オオスは悲鳴も上げずに何度でも立ち上がってきた。

華扇に対して平然としているように見えるので華扇はオオスへの暴行の辞め時を誤った。

 

「…」

オオスは華扇の慌てぶりを見て手で制した。というか心配し過ぎであるとオオスは思った。

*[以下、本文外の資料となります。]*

[Reaction sequence 10]
1. CO2 + D-Ribulose 1,5-bisphosphate => 3-Phospho-D-glycerate. D-Ribulose 1,5-bisphosphate + CO2 + H2O <=> 2 3-Phospho-D-glycerate (R00024, EC 4.1.1.39). Catalysed by ribulose-bisphosphate carboxylase small chain: 133671320, 133674104, 133699595.
2. 3-Phospho-D-glycerate <=> 3-Phospho-D-glyceroyl phosphate. Reaction R01512 (133677148, 133696894, 133697139, 133704821, 133705396), as in step 7 of reaction sequence 2.
3. 3-Phospho-D-glyceroyl phosphate <=> D-Glyceraldehyde 3-phosphate. Reaction R01061 (133675907, 133678630, 133697511, 133697780, 133697808, 133704138, 133705946), as in step 6 of reaction sequence 2. Alternatively: Reaction R01063 (133682745, 133691287, 133692630, 133694634), as in step 6 of reaction sequence 2.
4. D-Glyceraldehyde 3-phosphate <=> Glycerone phosphate. Reaction R01015 (133679403, 133680550, 133695692, 133699929, 133700891, 133706000), as in step 5 of reaction sequence 2.
5. D-Glyceraldehyde 3-phosphate + Glycerone phosphate <=> D-Fructose 1,6-bisphosphate. Reaction R01068 (133669326, 133673105, 133674358, 133680305, 133689603, 133697502, 133699534, 133703369, 133705595), as in step 4 of reaction sequence 2.
6. D-Fructose 1,6-bisphosphate => D-Fructose 6-phosphate. D-Fructose 1,6-bisphosphate + H2O <=> D-Fructose 6-phosphate + Orthophosphate (R00762, EC 3.1.3.11). Catalysed by fructose-1,6-bisphosphatase I: 133670570, 133688791, 133691177, 133693887.
7. D-Fructose 6-phosphate + D-Glyceraldehyde 3-phosphate <=> D-Erythrose 4-phosphate + D-Xylulose 5-phosphate. Reaction R01067 (133683078, 133690887, 133695617), as in step 8 of reaction sequence 1.
8. D-Erythrose 4-phosphate + Glycerone phosphate => Sedoheptulose 1,7-bisphosphate. Sedoheptulose 1,7-bisphosphate <=> Glycerone phosphate + D-Erythrose 4-phosphate (R01829, EC 4.1.2.13). Catalysed by fructose-bisphosphate aldolase, class I: 133669326, 133673105, 133674358, 133680305, 133689603, 133697502, 133699534, 133703369, 133705595.
9. From the product of step 7: D-Erythrose 4-phosphate + D-Fructose 6-phosphate <=> Sedoheptulose 7-phosphate + D-Glyceraldehyde 3-phosphate. Reaction R08575 (133680792, 133686324, 133701774), as in step 7 of reaction sequence 1.
10. From the product of step 8: Sedoheptulose 1,7-bisphosphate => Sedoheptulose 7-phosphate. Sedoheptulose 1,7-bisphosphate + H2O <=> Sedoheptulose 7-phosphate + Orthophosphate (R01845, EC 3.1.3.37). Catalysed by sedoheptulose-bisphosphatase: 133695908, 133705890.
11. Sedoheptulose 7-phosphate + D-Glyceraldehyde 3-phosphate <=> D-Ribose 5-phosphate + D-Xylulose 5-phosphate. Reaction R01641 (133683078, 133690887, 133695617), as in step 6 of reaction sequence 1.
12. D-Ribose 5-phosphate <=> D-Ribulose 5-phosphate. Reaction R01056 (133669761, 133695086, 133697630, 133703033, 133703602, 133705746), as in step 5 of reaction sequence 1.
13. From the product of step 11: D-Xylulose 5-phosphate <=> D-Ribulose 5-phosphate. Reaction R01529 (133675958), as in step 4 of reaction sequence 1.
14. D-Ribulose 5-phosphate => D-Ribulose 1,5-bisphosphate. ATP + D-Ribulose 5-phosphate <=> ADP + D-Ribulose 1,5-bisphosphate (R01523, EC 2.7.1.19). Catalysed by phosphoribulokinase: 133675426, 133701351.

[Reaction sequence 11]
1. D-Ribulose 1,5-bisphosphate => 2-Phosphoglycolate + 3-Phospho-D-glycerate. D-Ribulose 1,5-bisphosphate + Oxygen <=> 3-Phospho-D-glycerate + 2-Phosphoglycolate (R03140, EC 4.1.1.39). Catalysed by ribulose-bisphosphate carboxylase small chain: 133671320, 133674104, 133699595.
2. 2-Phosphoglycolate => Glycolate. 2-Phosphoglycolate + H2O <=> Glycolate + Orthophosphate (R01334, EC 3.1.3.18). Catalysed by phosphoglycolate phosphatase: 133677368, 133698012, 133704894.
3. Glycolate + Oxygen <=> Glyoxylate + Hydrogen peroxide (R00475, EC 1.1.3.15). Catalysed by (S)-2-hydroxy-acid oxidase: 133675952, 133699493, 133702091, 133702093, 133703454.
4. Hydrogen peroxide => Oxygen. 2 Hydrogen peroxide <=> Oxygen + 2 H2O (R00009, EC 1.11.1.6). Catalysed by catalase: 133691243, 133694976, 133695452.
5. From the product of step 3: Glyoxylate + L-Glutamate => 2-Oxoglutarate + Glycine. Glycine + 2-Oxoglutarate <=> Glyoxylate + L-Glutamate (R00372, EC 2.6.1.4, 2.6.1.44). Catalysed by alanine-glyoxylate transaminase / (R)-3-amino-2-methylpropionate-pyruvate transaminase: 133672539, 133677458, 133688980; alanine-glyoxylate transaminase / serine-glyoxylate transaminase / serine-pyruvate transaminase: 133679869, 133705261; glutamate--glyoxylate aminotransferase: 133697272, 133704963.
  Alternative to step 5: Glyoxylate => Glycine. L-Alanine + Glyoxylate <=> Pyruvate + Glycine (R00369, EC 2.6.1.44). Catalysed by alanine-glyoxylate transaminase / (R)-3-amino-2-methylpropionate-pyruvate transaminase: 133672539, 133677458, 133688980; alanine-glyoxylate transaminase / serine-glyoxylate transaminase / serine-pyruvate transaminase: 133679869, 133705261; glutamate--glyoxylate aminotransferase: 133697272, 133704963.
6. Glycine => L-Serine. 5,10-Methylenetetrahydrofolate + Glycine + H2O <=> Tetrahydrofolate + L-Serine (R00945, EC 2.1.2.1). Catalysed by glycine hydroxymethyltransferase: 133670844, 133671240, 133681063, 133689308, 133692074, 133692451, 133694585, 133698026, 133705481.
7. L-Serine + Glyoxylate <=> Hydroxypyruvate + Glycine (R00588, EC 2.6.1.45). Catalysed by alanine-glyoxylate transaminase / serine-glyoxylate transaminase / serine-pyruvate transaminase: 133679869, 133705261.
8. Hydroxypyruvate => D-Glycerate. D-Glycerate + NAD+ <=> Hydroxypyruvate + NADH + H+ (R01388, EC 1.1.1.29, 1.1.1.81). Catalysed by glycerate dehydrogenase: 133698369; glyoxylate/hydroxypyruvate reductase: 133676997, 133681882, 133691610, 133700752. Alternatively: D-Glycerate + NADP+ <=> Hydroxypyruvate + NADPH + H+ (R01392, EC 1.1.1.79, 1.1.1.81). Catalysed by glyoxylate/hydroxypyruvate reductase: 133676997, 133681882, 133691610, 133700752; glyoxylate/succinic semialdehyde reductase: 133681798, 133701795.
9. D-Glycerate => 3-Phospho-D-glycerate. ATP + D-Glycerate <=> ADP + 3-Phospho-D-glycerate (R01514, EC 2.7.1.31). Catalysed by D-glycerate 3-kinase: 133672043, 133700370.
10. From the product of step 7: Glycine => Ammonia. Reaction R01221 (133687792, 133695684, 133704519, 133705870, 133699169, 133703398, 133678027), as in step 4 of reaction sequence 7.

[Reaction sequence 12]
1. Acetyl-CoA + Oxaloacetate <=> Citrate. Reaction R00351 (133674222, 133677467, 133683110), as in step 1 of reaction sequence 4.
2. Citrate => Isocitrate. Reaction R01325 (133673508, 133682502, 133692482, 133694007), as in step 2 of reaction sequence 4. Then: Reaction R01900 (133673508, 133682502, 133692482, 133694007), as in step 2 of reaction sequence 4. Alternatively: Reaction R01324 (133673508, 133682502, 133692482, 133694007), as in step 2 of reaction sequence 4.
3. Isocitrate => 2-Oxoglutarate. Reaction R01899 (133671403, 133681079, 133696140, 133699767, 133704305), as in step 3 of reaction sequence 4. Then: Reaction R00268 (133671403, 133681079, 133696140, 133699767, 133704305), as in step 3 of reaction sequence 4. Alternatively: Reaction R00267 (133671403, 133681079, 133696140, 133699767, 133704305), as in step 3 of reaction sequence 4. Alternatively: Reaction R00709 (133673588, 133676477, 133680616, 133687822, 133695204, 133699746), as in step 3 of reaction sequence 4.
4. 2-Oxoglutarate + Enzyme N6-(lipoyl)lysine => [Dihydrolipoyllysine-residue succinyltransferase] S-succinyldihydrolipoyllysine. 2-Oxoglutarate + Thiamin diphosphate <=> 3-Carboxy-1-hydroxypropyl-ThPP + CO2 (R00621, EC 1.2.4.2). Catalysed by 2-oxoglutarate dehydrogenase E1 component: 133695621, 133704120. Then: 3-Carboxy-1-hydroxypropyl-ThPP + Enzyme N6-(lipoyl)lysine <=> [Dihydrolipoyllysine-residue succinyltransferase] S-succinyldihydrolipoyllysine + Thiamin diphosphate (R03316, EC 1.2.4.2). Catalysed by 2-oxoglutarate dehydrogenase E1 component: 133695621, 133704120. Alternatively: 2-Oxoglutarate + Enzyme N6-(lipoyl)lysine <=> [Dihydrolipoyllysine-residue succinyltransferase] S-succinyldihydrolipoyllysine + CO2 (R01700, EC 1.2.4.2). Catalysed by 2-oxoglutarate dehydrogenase E1 component: 133695621, 133704120.
5. [Dihydrolipoyllysine-residue succinyltransferase] S-succinyldihydrolipoyllysine => Succinyl-CoA + Enzyme N6-(dihydrolipoyl)lysine. Succinyl-CoA + Enzyme N6-(dihydrolipoyl)lysine <=> CoA + [Dihydrolipoyllysine-residue succinyltransferase] S-succinyldihydrolipoyllysine (R02570, EC 2.3.1.61). Catalysed by 2-oxoglutarate dehydrogenase E2 component (dihydrolipoamide succinyltransferase): 133673525, 133681360, 133703650.
6. Enzyme N6-(dihydrolipoyl)lysine => Enzyme N6-(lipoyl)lysine. Enzyme N6-(dihydrolipoyl)lysine + NAD+ <=> Enzyme N6-(lipoyl)lysine + NADH + H+ (R07618, EC 1.8.1.4). Catalysed by dihydrolipoyl dehydrogenase: 133695684, 133704519, 133705870.
7. Succinyl-CoA <=> Succinate. GTP + Succinate + CoA <=> GDP + Orthophosphate + Succinyl-CoA (R00432, EC 6.2.1.4). Catalysed by succinyl-CoA synthetase alpha subunit: 133675335, 133678992, 133695151; succinyl-CoA synthetase beta subunit: 133682702, 133692785. Alternatively: ITP + Succinate + CoA <=> IDP + Orthophosphate + Succinyl-CoA (R00727, EC 6.2.1.4). Catalysed by succinyl-CoA synthetase alpha subunit: 133675335, 133678992, 133695151; succinyl-CoA synthetase beta subunit: 133682702, 133692785.
8. Succinate <=> Fumarate. Quinone + Succinate <=> Hydroquinone + Fumarate (R02164, EC 1.3.5.1). Catalysed by succinate dehydrogenase (ubiquinone) flavoprotein subunit: 133673182, 133695004; succinate dehydrogenase (ubiquinone) iron-sulfur subunit: 133672724.
9. Fumarate <=> (S)-Malate. (S)-Malate <=> Fumarate + H2O (R01082, EC 4.2.1.2). Catalysed by fumarate hydratase, class II: 133692846.
10. (S)-Malate <=> Oxaloacetate. Reaction R00342 (133690728, 133691642, 133695842, 133705164, 133670497, 133671416, 133672924, 133673448, 133679076, 133680979, 133699758, 133700224, 133703142), as in step 4 of reaction sequence 3.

オオスは華扇が良き他人の為にここまで怒れる善人だと確信した。

オオスは懐から相変わらず毒物しかみえない薬物であるパウトを二本取り出した。

そのうちの一つをオオスは自らの体にかけた。

血が蒸発するような臭いを醸しながらも、肉体が強制的に回復したのを見計らってからもう一本をオオスは飲んだ。

 

「ふむ…少しは回復できたかな」

オオスは薬物による人体の回復の人体実験を実地で自分を使って観察していた。

最近は月の石という便利な道具に頼り過ぎていた。

月の石である。月の民等に無効化されることも考えてオオスは実験をついでに行っていた。

 

「さて、どこから相談したものか」

オオスは華扇が呆気に取られた今こそチャンスだとわかりながらも悩んでいた。

…取り敢えず気絶している狼男にオオスの姿を目撃されたくない。

オオスは先ず華扇に対して狼男の目隠しだけは外さないように言うことにした。